Por Mohamed Parrini, CEO do Hospital Moinhos de Vento
Com a COP30 em andamento, é impossível falar de futuro sem falar de clima e saúde. As mudanças climáticas não afetam apenas o meio ambiente: impactam a economia, o desenho das cidades e, de forma profunda, a saúde física e emocional das pessoas.
O que o Rio Grande do Sul viveu em 2024 ensinou muito. O trauma das enchentes ainda ecoa, e muitos gaúchos sentem angústia com novas previsões de chuva. As ondas de calor também se intensificam: segundo a The Lancet, as mortes relacionadas às altas temperaturas cresceram 23% desde 1990. Na prática, ignorar o meio ambiente é uma forma sofisticada de autodestruição. O desrespeito à natureza é um ataque a nós mesmos, às cidades que se afogam, às gerações que herdarão um futuro mais hostil.

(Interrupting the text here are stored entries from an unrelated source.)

2-Oxocarboxylic acid metabolism - Arsenophonus endosymbiont of Aphis craccivora
KEGG pathway aed01210
Organism: Arsenophonus endosymbiont of Aphis craccivora (Prokaryotes > Bacteria > Enterobacteria > Arsenophonus)
Class: Pathway map

Valine/isoleucine biosynthesis, pyruvate => valine / 2-oxobutanoate => isoleucine (module M00019, partly present):
Step 1: Pyruvate => (S)-2-Acetolactate. (S)-2-Acetolactate + CO2 <=> 2 Pyruvate (R00226, EC 2.2.1.6). Catalysed by acetolactate synthase I/II/III large subunit: E3U36_03280, E3U36_04075; acetolactate synthase II small subunit: ilvM (E3U36_04080).
Step 2: (S)-2-Acetolactate <=> 3-Hydroxy-3-methyl-2-oxobutanoic acid (R05071, EC 1.1.1.86). Catalysed by ketol-acid reductoisomerase: ilvC (E3U36_04105).
Step 3: 3-Hydroxy-3-methyl-2-oxobutanoic acid => (R)-2,3-Dihydroxy-3-methylbutanoate. (R)-2,3-Dihydroxy-3-methylbutanoate + NADP+ <=> 3-Hydroxy-3-methyl-2-oxobutanoic acid + NADPH + H+ (R04440, EC 1.1.1.86). Catalysed by ketol-acid reductoisomerase: ilvC.
Alternative to steps 2-3: (S)-2-Acetolactate => (R)-2,3-Dihydroxy-3-methylbutanoate. (R)-2,3-Dihydroxy-3-methylbutanoate + NADP+ <=> (S)-2-Acetolactate + NADPH + H+ (R04439, EC 1.1.1.86). Catalysed by ketol-acid reductoisomerase: ilvC.
Step 4: (R)-2,3-Dihydroxy-3-methylbutanoate => 3-Methyl-2-oxobutanoic acid. Reaction R04441. No gene of this genome is placed on this step.
Step 5: 3-Methyl-2-oxobutanoic acid <=> L-Valine. Reaction R01214. No gene of this genome is placed on this step.
Step 6: New starting compound: 2-Oxobutanoate => (S)-2-Aceto-2-hydroxybutanoate. Pyruvate + 2-Oxobutanoate <=> (S)-2-Aceto-2-hydroxybutanoate + CO2 (R08648, EC 2.2.1.6). Catalysed by acetolactate synthase I/II/III large subunit: E3U36_03280, E3U36_04075; acetolactate synthase II small subunit: ilvM.
Step 7: (S)-2-Aceto-2-hydroxybutanoate <=> (R)-3-Hydroxy-3-methyl-2-oxopentanoate (R05069, EC 1.1.1.86). Catalysed by ketol-acid reductoisomerase: ilvC.
Step 8: (R)-3-Hydroxy-3-methyl-2-oxopentanoate => (R)-2,3-Dihydroxy-3-methylpentanoate. (R)-2,3-Dihydroxy-3-methylpentanoate + NADP+ <=> (R)-3-Hydroxy-3-methyl-2-oxopentanoate + NADPH + H+ (R05068, EC 1.1.1.86). Catalysed by ketol-acid reductoisomerase: ilvC.
Step 9: (R)-2,3-Dihydroxy-3-methylpentanoate => (S)-3-Methyl-2-oxopentanoic acid. Reaction R05070. No gene of this genome is placed on this step.
Step 10: (S)-3-Methyl-2-oxopentanoic acid <=> L-Isoleucine. Reaction R02199. No gene of this genome is placed on this step.

Further reactions:
Isocitrate => Oxalosuccinate. Isocitrate + NADP+ <=> Oxalosuccinate + NADPH + H+ (R01899, EC 1.1.1.42). Catalysed by isocitrate dehydrogenase: E3U36_09035.
Oxalosuccinate => 2-Oxoglutarate. Oxalosuccinate <=> 2-Oxoglutarate + CO2 (R00268, EC 1.1.1.42). Catalysed by isocitrate dehydrogenase: E3U36_09035.
Isocitrate => 2-Oxoglutarate. Isocitrate + NADP+ <=> 2-Oxoglutarate + CO2 + NADPH + H+ (R00267, EC 1.1.1.42). Catalysed by isocitrate dehydrogenase: E3U36_09035.
L-Aspartate => 4-Phospho-L-aspartate. ATP + L-Aspartate <=> ADP + 4-Phospho-L-aspartate (R00480, EC 2.7.2.4). Catalysed by aspartate kinase: lysC (E3U36_05960).
4-Phospho-L-aspartate => L-Aspartate 4-semialdehyde. L-Aspartate 4-semialdehyde + Orthophosphate + NADP+ <=> 4-Phospho-L-aspartate + NADPH + H+ (R02291, EC 1.2.1.11). Catalysed by aspartate-semialdehyde dehydrogenase: asd (E3U36_03905).
2-Oxoglutarate => Succinyl-CoA. 2-Oxoglutarate + CoA + NAD+ <=> Succinyl-CoA + CO2 + NADH + H+ (R08549, EC 1.2.1.105). Catalysed by 2-oxoglutarate dehydrogenase E1 component: sucA (E3U36_03405); dihydrolipoyl dehydrogenase: lpdA (E3U36_05770); 2-oxoglutarate dehydrogenase E2 component (dihydrolipoamide succinyltransferase): odhB (E3U36_03410).
2-Oxoadipate => Glutaryl-CoA. 2-Oxoadipate + CoA + NAD+ <=> Glutaryl-CoA + CO2 + NADH + H+ (R01933, EC 1.2.1.-). Catalysed by dihydrolipoyl dehydrogenase: lpdA; 2-oxoglutarate dehydrogenase E2 component (dihydrolipoamide succinyltransferase): odhB.
Pyruvate => Acetyl-CoA. Pyruvate + CoA + NAD+ <=> Acetyl-CoA + CO2 + NADH + H+ (R00209, EC 1.2.1.104). Catalysed by pyruvate dehydrogenase E1 component: aceE (E3U36_05780); dihydrolipoyl dehydrogenase: lpdA; pyruvate dehydrogenase E2 component (dihydrolipoyllysine-residue acetyltransferase): aceF (E3U36_05775).
3-Methyl-2-oxobutanoic acid => 2-Methylpropanoyl-CoA. 3-Methyl-2-oxobutanoic acid + CoA + NAD+ <=> 2-Methylpropanoyl-CoA + CO2 + NADH + H+ (R01210, EC 1.2.1.25). Catalysed by dihydrolipoyl dehydrogenase: lpdA.
(S)-3-Methyl-2-oxopentanoic acid => (S)-2-Methylbutanoyl-CoA. (S)-3-Methyl-2-oxopentanoic acid + CoA + NAD+ <=> (S)-2-Methylbutanoyl-CoA + CO2 + NADH + H+ (R03171, EC 1.2.1.25). Catalysed by dihydrolipoyl dehydrogenase: lpdA.
4-Methyl-2-oxopentanoate => 3-Methylbutanoyl-CoA. 4-Methyl-2-oxopentanoate + CoA + NAD+ <=> 3-Methylbutanoyl-CoA + CO2 + NADH + H+ (R01651, EC 1.2.1.25). Catalysed by dihydrolipoyl dehydrogenase: lpdA.

Modules complete in this genome:
Pyruvate oxidation, pyruvate => acetyl-CoA (M00307)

E um hospital que cuida de vidas não pode ser indiferente ao clima que as abriga. No Moinhos de Vento, entendemos que enfrentar essa realidade é dever de todos — instituições, empresas e sociedade. Hoje, 100% da energia que utilizamos vem de fontes renováveis. Operamos uma usina fotovoltaica nas áreas administrativas e temos a meta de zerar as emissões de carbono até 2027. Fomos o primeiro hospital do país com central de reciclagem própria, processando mais de 30 toneladas por mês. E para cada bebê nascido no Moinhos, plantamos uma árvore — já são 11 mil, rumo a 20 mil nos próximos dois anos.

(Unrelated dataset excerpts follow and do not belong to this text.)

# Biosynthesis of nucleotide sugars - Alkalicoccobacillus gibsonii
KEGG pathway bgi01250
Organism: Alkalicoccobacillus gibsonii (Prokaryotes > Bacteria > Bacilli > Alkalicoccobacillus)
Class: Pathway map

UDP-MurNAc biosynthesis, Fru-6P => UDP-MurNAc (module M00995, complete in this genome)
1. D-Fructose 6-phosphate => D-Glucosamine 6-phosphate. L-Glutamine + D-Fructose 6-phosphate <=> L-Glutamate + D-Glucosamine 6-phosphate (R00768, EC 2.6.1.16). Catalysed by glutamine---fructose-6-phosphate transaminase (isomerizing): BGM20_15950.
2. D-Glucosamine 6-phosphate => alpha-D-Glucosamine 1-phosphate. alpha-D-Glucosamine 1-phosphate <=> D-Glucosamine 6-phosphate (R02060, EC 5.4.2.10). Catalysed by phosphoglucosamine mutase: BGM20_15945.
3. alpha-D-Glucosamine 1-phosphate => N-Acetyl-alpha-D-glucosamine 1-phosphate. Acetyl-CoA + alpha-D-Glucosamine 1-phosphate <=> CoA + N-Acetyl-alpha-D-glucosamine 1-phosphate (R05332, EC 2.3.1.157). Catalysed by bifunctional UDP-N-acetylglucosamine pyrophosphorylase / glucosamine-1-phosphate N-acetyltransferase: BGM20_15105.
4. N-Acetyl-alpha-D-glucosamine 1-phosphate => UDP-N-acetyl-alpha-D-glucosamine. UTP + N-Acetyl-alpha-D-glucosamine 1-phosphate <=> Diphosphate + UDP-N-acetyl-alpha-D-glucosamine (R00416, EC 2.7.7.23). Catalysed by bifunctional UDP-N-acetylglucosamine pyrophosphorylase / glucosamine-1-phosphate N-acetyltransferase: BGM20_15105.
5. UDP-N-acetyl-alpha-D-glucosamine => UDP-N-acetyl-3-(1-carboxyvinyl)-D-glucosamine. Phosphoenolpyruvate + UDP-N-acetyl-alpha-D-glucosamine <=> UDP-N-acetyl-3-(1-carboxyvinyl)-D-glucosamine + Orthophosphate (R00660, EC 2.5.1.7). Catalysed by UDP-N-acetylglucosamine 1-carboxyvinyltransferase: BGM20_12595, BGM20_12775.
6. UDP-N-acetyl-3-(1-carboxyvinyl)-D-glucosamine => UDP-N-acetylmuramate. UDP-N-acetylmuramate + NAD+ <=> UDP-N-acetyl-3-(1-carboxyvinyl)-D-glucosamine + NADH + H+ (R03191, EC 1.3.1.98). Catalysed by UDP-N-acetylmuramate dehydrogenase: BGM20_02005. Alternatively: UDP-N-acetylmuramate + NADP+ <=> UDP-N-acetyl-3-(1-carboxyvinyl)-D-glucosamine + NADPH + H+ (R03192, EC 1.3.1.98). Catalysed by UDP-N-acetylmuramate dehydrogenase: BGM20_02005.

dTDP-L-Rha biosynthesis, Glc-1P => dTDP-L-Rha (module M00793, complete in this genome)
1. D-Glucose 1-phosphate => dTDP-glucose. dTTP + D-Glucose 1-phosphate <=> Diphosphate + dTDP-glucose (R02328, EC 2.7.7.24). Catalysed by glucose-1-phosphate thymidylyltransferase: BGM20_13180.
2. dTDP-glucose => dTDP-4-oxo-6-deoxy-D-glucose. dTDP-glucose <=> dTDP-4-oxo-6-deoxy-D-glucose + H2O (R06513, EC 4.2.1.46). Catalysed by dTDP-glucose 4,6-dehydratase: BGM20_13175.
3. dTDP-4-oxo-6-deoxy-D-glucose <=> dTDP-4-dehydro-beta-L-rhamnose (R06514, EC 5.1.3.13). Catalysed by dTDP-4-dehydrorhamnose 3,5-epimerase: BGM20_13165.
4. dTDP-4-dehydro-beta-L-rhamnose => dTDP-L-rhamnose. dTDP-L-rhamnose + NADP+ <=> dTDP-4-dehydro-beta-L-rhamnose + NADPH + H+ (R02777, EC 1.1.1.133). Catalysed by dTDP-4-dehydrorhamnose reductase: BGM20_13170.

UDP-Glc biosynthesis, Glc => UDP-Glc (module M00549, complete in this genome)
1. alpha-D-Glucose => alpha-D-Glucose 6-phosphate. ATP + alpha-D-Glucose <=> ADP + alpha-D-Glucose 6-phosphate (R01786, EC 2.7.1.2). Catalysed by glucokinase: BGM20_06200.
2. alpha-D-Glucose 6-phosphate => D-Glucose 1-phosphate. D-Glucose 1-phosphate <=> alpha-D-Glucose 6-phosphate (R00959, EC 5.4.2.2). Catalysed by phosphoglucomutase: BGM20_19935.
3. D-Glucose 1-phosphate => UDP-glucose. UTP + D-Glucose 1-phosphate <=> Diphosphate + UDP-glucose (R00289, EC 2.7.7.9). Catalysed by UTP--glucose-1-phosphate uridylyltransferase: BGM20_03640, BGM20_09380, BGM20_11990.

UDP-Gal biosynthesis, Gal => UDP-Gal (module M00554, complete in this genome)
1. alpha-D-Galactose => alpha-D-Galactose 1-phosphate. ATP + alpha-D-Galactose <=> ADP + alpha-D-Galactose 1-phosphate (R01092, EC 2.7.1.6). Catalysed by galactokinase: BGM20_13350.
2. alpha-D-Galactose 1-phosphate => UDP-alpha-D-galactose. UDP-glucose + alpha-D-Galactose 1-phosphate <=> D-Glucose 1-phosphate + UDP-alpha-D-galactose (R00955, EC 2.7.7.12). Catalysed by UDPglucose--hexose-1-phosphate uridylyltransferase: BGM20_13345.

CDP-Abe biosynthesis, Glc-1P => CDP-Abe (module M01030, partly present)
1. D-Glucose 1-phosphate => CDP-glucose. CTP + D-Glucose 1-phosphate <=> Diphosphate + CDP-glucose (R00956, EC 2.7.7.33). Catalysed by glucose-1-phosphate cytidylyltransferase: BGM20_18805.
2. CDP-glucose => CDP-4-dehydro-6-deoxy-D-glucose. CDP-glucose <=> CDP-4-dehydro-6-deoxy-D-glucose + H2O (R02426, EC 4.2.1.45). Catalysed by CDP-glucose 4,6-dehydratase: BGM20_18810.
3. CDP-4-dehydro-6-deoxy-D-glucose => CDP-4-dehydro-3,6-dideoxy-D-glucose. Reaction R03391 or R03392. No gene of this genome is placed on this step.
4. CDP-4-dehydro-3,6-dideoxy-D-glucose => CDP-abequose. Reaction R08711. No gene of this genome is placed on this step.

Further reactions
- D-Fructose 6-phosphate <=> D-Mannose 6-phosphate. D-Mannose 6-phosphate <=> D-Fructose 6-phosphate (R00772, EC 5.3.1.8). Catalysed by mannose-6-phosphate isomerase: BGM20_00275, BGM20_12070, BGM20_18025.
- UDP-glucose => UDP-glucuronate. UDP-glucose + H2O + 2 NAD+ <=> UDP-glucuronate + 2 NADH + 2 H+ (R00286, EC 1.1.1.22). Catalysed by UDPglucose 6-dehydrogenase: BGM20_09385, BGM20_11925, BGM20_12310.
- UDP-N-acetyl-alpha-D-glucosamine <=> UDP-N-acetyl-D-mannosamine (R00420, EC 5.1.3.14). Catalysed by UDP-N-acetylglucosamine 2-epimerase (non-hydrolysing): BGM20_11970.
- UDP-glucose <=> UDP-alpha-D-galactose (R00291, EC 5.1.3.2). Catalysed by UDP-glucose 4-epimerase: BGM20_13710.
- D-Glucose 1-phosphate => ADP-glucose. ATP + D-Glucose 1-phosphate <=> Diphosphate + ADP-glucose (R00948, EC 2.7.7.27). Catalysed by glucose-1-phosphate adenylyltransferase: BGM20_09435, BGM20_09440.
- alpha-D-Glucose 6-phosphate <=> D-Fructose 6-phosphate (R13199, EC 5.3.1.9). Catalysed by glucose-6-phosphate isomerase: BGM20_09775.
- D-Fructose => D-Fructose 6-phosphate. ATP + D-Fructose <=> ADP + D-Fructose 6-phosphate (R00760, EC 2.7.1.4). Catalysed by fructokinase: BGM20_18020, BGM20_18235.

Modules complete in this genome
- UDP-Glc biosynthesis, Glc => UDP-Glc (M00549)
- UDP-Gal biosynthesis, Gal => UDP-Gal (M00554)
- dTDP-L-Rha biosynthesis, Glc-1P => dTDP-L-Rha (M00793)
- UDP-GlcNAc biosynthesis, prokaryotes, Fru-6P => UDP-GlcNAc (M00909)
- UDP-MurNAc biosynthesis, Fru-6P => UDP-MurNAc (M00995)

O verdadeiro ativismo é pedagógico, empático e prático: ele escuta e dialoga para convencer
Essas iniciativas refletem o nosso jeito de cuidar: metas claras, parceria e responsabilidade compartilhada. Avançamos junto ao poder público, universidades, empresas e sociedade civil, porque soluções climáticas exigem coalizões duradouras. É uma agenda apartidária e contínua.

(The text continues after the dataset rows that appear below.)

# Triacylglycerol Degradation TG(18:0/20:1(13Z)/18:2(9Z,12Z)) (SMP0012724, PW013587)

Organism: Arabidopsis thaliana
Category: Metabolite Pathway / Metabolic

## Summary
In higher plants, the primary seed storage reserve is triacylglycerol rather than carbohydrates. Thus, triacylglycerol degradation is an important pathway from which plants obtain energy for growth. First, triacylglycerol lipase, an enzyme localized to the oil body (storage vacuole) membrane, catalyzes the conversion of a triglyceride into a 1,2-diglyceride. Second, the predicted enzyme diglyceride lipase (coloured orange in the image) is theorized to catalyze the conversion of a 1,2-diglyceride iinto a 2-acylglycerol. Third, a 2-acylglycerol is spontaneously converted into a 1-monoglyceride. Fourth, acylhydrolase catalyzes the conversion of a 1-monoglyceride into glycerol. Fifth, glycerol kinase catalyzes the conversion of glycerol into glycerol 3-phosphate. Sixth, glycerol-3-phosphate dehydrogenase (coloured dark green in the image), localized to the mitochondrial inner membrane, catalyzes the conversion of glycerol 3-phosphate into glycerone phosphate.

## Proteins
glycerol kinase (NHO1, Q9M8L4); acylhydrolase (DSEL, O49523); glycerol 3-phosphate transporter (?, Z0Z000); glycerol-3-phosphate dehydrogenase (SDP6, Q9SS48); diglyceride lipase (?, Z0Z000); triacylglycerol lipase (SDP1, Q9LZA6)

## Metabolites
Adenosine diphosphate; Adenosine triphosphate; DG(18:0/20:1(13Z)/0:0); Glycerol; Glycerol 3-phosphate; Glycerone phosphate; Hydrogen Ion; Linoleic acid; MG(0:0/20:1(13Z)/0:0); MG(20:1(13Z)/0:0/0:0); Paullinic acid; Stearic acid; TG(18:0/20:1(13Z)/18:2(9Z,12Z)); Water; an electron-transfer quinone; electron-transfer quinol

## Steps
1. Water + TG(18:0/20:1(13Z)/18:2(9Z,12Z)) => Linoleic acid + Hydrogen Ion + DG(18:0/20:1(13Z)/0:0); enzyme: triacylglycerol lipase (SDP1); EC 3.1.1.3
2. Water + DG(18:0/20:1(13Z)/0:0) => Stearic acid + Hydrogen Ion + MG(0:0/20:1(13Z)/0:0); enzyme: diglyceride lipase (?); EC 3.1.1.34/3.1.1.79
3. MG(0:0/20:1(13Z)/0:0) => MG(20:1(13Z)/0:0/0:0); spontaneous
4. Water + MG(20:1(13Z)/0:0/0:0) => Glycerol + Paullinic acid + Hydrogen Ion; enzyme: acylhydrolase (DSEL); EC 3.1.1.23
5. Glycerol + Adenosine triphosphate <=> Adenosine diphosphate + Hydrogen Ion + Glycerol 3-phosphate; enzyme: glycerol kinase (NHO1); EC 2.7.1.30
6. Transport: Glycerol 3-phosphate [Cytosol] => Glycerol 3-phosphate [Mitochondrial Inner Membrane]; transporter: glycerol 3-phosphate transporter (?)
7. Glycerol 3-phosphate + an electron-transfer quinone => Glycerone phosphate + electron-transfer quinol; enzyme: glycerol-3-phosphate dehydrogenase (SDP6); EC 1.1.5.3

## Linked pathways
diacylglycerol and triacylglycerol biosynthesis via TG(18:0/20:1(13Z)/18:2(9Z,12Z))

## References
PMID 22303259, PMID 21477884, PMID 14756771, PMID 12586344, PMID 11130712, PMID 27862469, PMID 11130713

O desafio não é apenas salvar o planeta — é salvar a convivência. A transição verde não se faz com o exílio dos céticos, mas com a inclusão dos que ainda não despertaram. O verdadeiro ativismo é pedagógico, empático e prático: ele escuta e dialoga para convencer. E quando as instituições abraçam essa agenda, elas traduzem a urgência climática em consciência pública, bem-estar humano e inovação sustentável.